Stored items:
====

Organism: Homo sapiens
Source: ChEA3 tissue library, urinary
Content: genes co-expressed with the factor in samples of this tissue

Co-expressed genes (300):
RPL13AP25, KCNJ4, TSSK2, RPL13AP7, TMEM200C, ARMC5, BAHD1, AC018735.1, C20orf204, WDR24, HNRNPA1P62, BEND3P3, NEURL4, AC003002.6, HNRNPCP6, SUV39H1, RP11-69H7.2, RIOX1, CTC-250P20.2, C3orf80, FAM86KP, GFER, RPS7P1, ZNF710, BEND3P1,
RP11-51L5.3, EEF1DP2, ZFTA, WASHC2FP, ADAMTS7P4, KDM8, RAB40AL, AC213203.1, SLC25A1P5, RP11-403F21.4, FAM90A2P, RPS15P5, FAM86HP, ESRRAP2, KCNK4, GS1-259H13.13, ZNRF2P2, GS1-21A4.2, ZNF598, ZNF536, PPP1R9B, AP002884.2, MANEAL, RP11-508N22.9, YY1,
NOS2, FAM90A12, RP11-134G8.6, ZBTB32, BMS1P7, PDPK2P, STRIP1, TBC1D26, BMS1P21, RP4-614O4.11, RP11-27I1.4, RP11-456J20.1, RP5-875O13.6, CCL27, RP11-407P15.1, ZNF839, ZBTB45, NRG2, RP11-193F5.4, RP11-369J21.13, NRN1L, ALX3, ANTXRL, PKD1P6, FAM86B2,
FAM187B2P, MISFA, RP11-104G3.2, MRPS31P4, PGBD4P3, FBXL19, RP5-937E21.8, ZNF629, CTD-2285G11.1, RP11-213G2.1, E2F4, CYP2G1P, RP11-343C2.9, XX-FW81066F1.2, LARP6, MIPEPP3, PPP2R2D, AC092835.2, C14orf180, PFN1P3, MBLAC1, RP11-402G3.3, ZBTB45P1, RP11-505K9.4, DEFB109D,
AC055876.1, OR52V1P, RP11-77K12.5, RP11-403I13.9, RPL23AP51, CTD-2313N18.7, SRP54-AS1, NOL12, SIGLEC22P, AC016582.2, RP11-119D9.4, RP11-522B15.6, UBXN8, AC090958.5, GLUD1P3, RP11-23J9.6, AC018804.6, ZNF705EP, RP11-727A23.1, SERGEF, RP11-474N8.9, PKD1L3, HNRNPA1P7, PPP1R2P1, SUGT1P1,
POM121L4P, RP11-96L14.7, LGALS9DP, RP11-157L3.6, H3P4, RP11-84A14.6, ZNF574, ANTXRLP1, SMURF2P1, MRPL35P3, SLC25A1P3, RP11-73B2.6, OR6E1P, LMO7DN, RP11-763B22.3, C6orf47, ZSWIM9, FOXD1, INSM1, TEX12, TRGV1, RP11-574K11.31, ZNF705A, SYNJ2BP-COX16, RP11-262H14.11,
BRD3OS, RP11-23J9.7, RP11-236F9.2, CR848007.2, AC130709.1, FAM86FP, SPTLC1P1, PHF24, ANKRD62P1, RP11-123K3.4, CTXN2, TRGV3, ZNF316, FAM238A, AC007272.3, ENPP7P1, RNASE3, CTD-2666L21.1, RP11-382B18.5, RP11-885B4.2, CYP4F25P, GLUD1P2, RP3-511B24.5, IDSP1, OR2A1,
RP11-475I24.9, RP11-795F19.5, OR5AH1P, CENPBD1P, TSTD3P, BTNL10P, OR52H2P, PGA5, AC245100.1, RP11-402G3.5, RP11-266K4.1, RP11-58C22.1, VPS11, TRIM26BP, TDH, FKBP4P6, RPS4XP16, FAM86EP, MBL1P, CCDC196, RP11-50E11.2, LA16C-306E5.2, XXBAC-BPG181B23.6, RP11-301M17.1, ACKR5,
RP11-403P17.5, RP11-586K12.13, AGAP10P, RP11-17M15.2, RPS21P4, ULK4P2, TEX21P, CCDC192, RP11-727A23.8, OR51K1P, AC243587.1, HMGN2P5, RP1-172H20.4, ADIPOR1P2, GCSHP3, REP15, RP3-465N24.5, PRSS51, PFN1P4, TRGV2, C1QTNF9B, NR2E3, RP1-302G2.5, RP11-690I21.3, AC144568.4,
ADAM21, RPL23AP53, RPS3AP34, RP11-119F19.4, FAM90A1, NPPA, RP13-210D15.4, MICE, KRTAP5-2, CDIPTOSP, RPS10P2, PTCHD3P1, NBPF17P, AGAP13P, EEF1A1P2, AC004381.8, CEP164P1, GJD2, PARP4P3, RP11-274B21.12, AC023908.1, RP11-214K3.25, RP11-392E22.5, AC005779.2, SELENON,
RP4-710L4.2, ULK4P3, PSPC1P1, CHRM1, IGHE, RP11-605P22.1, RP11-343C2.7, RP11-134E15.1, KRT18P12, MAZ, C16orf46, HCG27, NXT1P1, ZNF57, ESRRAP1, CTB-33G10.1, BMS1P12, ACOT6, RP11-1223D19.2, CAPN15, GLUD1P6, AC131097.4, ENPP7P3, LINC00674, OR7E47P,
HLA-J, RBM20, OGFOD2, RP11-12A20.13, RP11-303G3.6, PFN1P8, GOLGA8M, RP11-204M4.2, PKNOX2, THTPA, HMGN2P36, RP11-756A22.7, ABHD16A, ZNF703, PDE4DIPP4, AC010547.9, RFPL1, AC027682.1, SPNS1, RP11-244K5.6, RP11-10K17.3, PFN1P6, RP11-697N18.3, GBP1P1, SCAMP1

Transcription factor: SKOR1 (SKI family transcriptional corepressor 1)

====

YOUR GOAL: Copy the lines above that hold the word "factor".

TASK RESPONSE:
Content: genes co-expressed with the factor in samples of this tissue
Transcription factor: SKOR1 (SKI family transcriptional corepressor 1)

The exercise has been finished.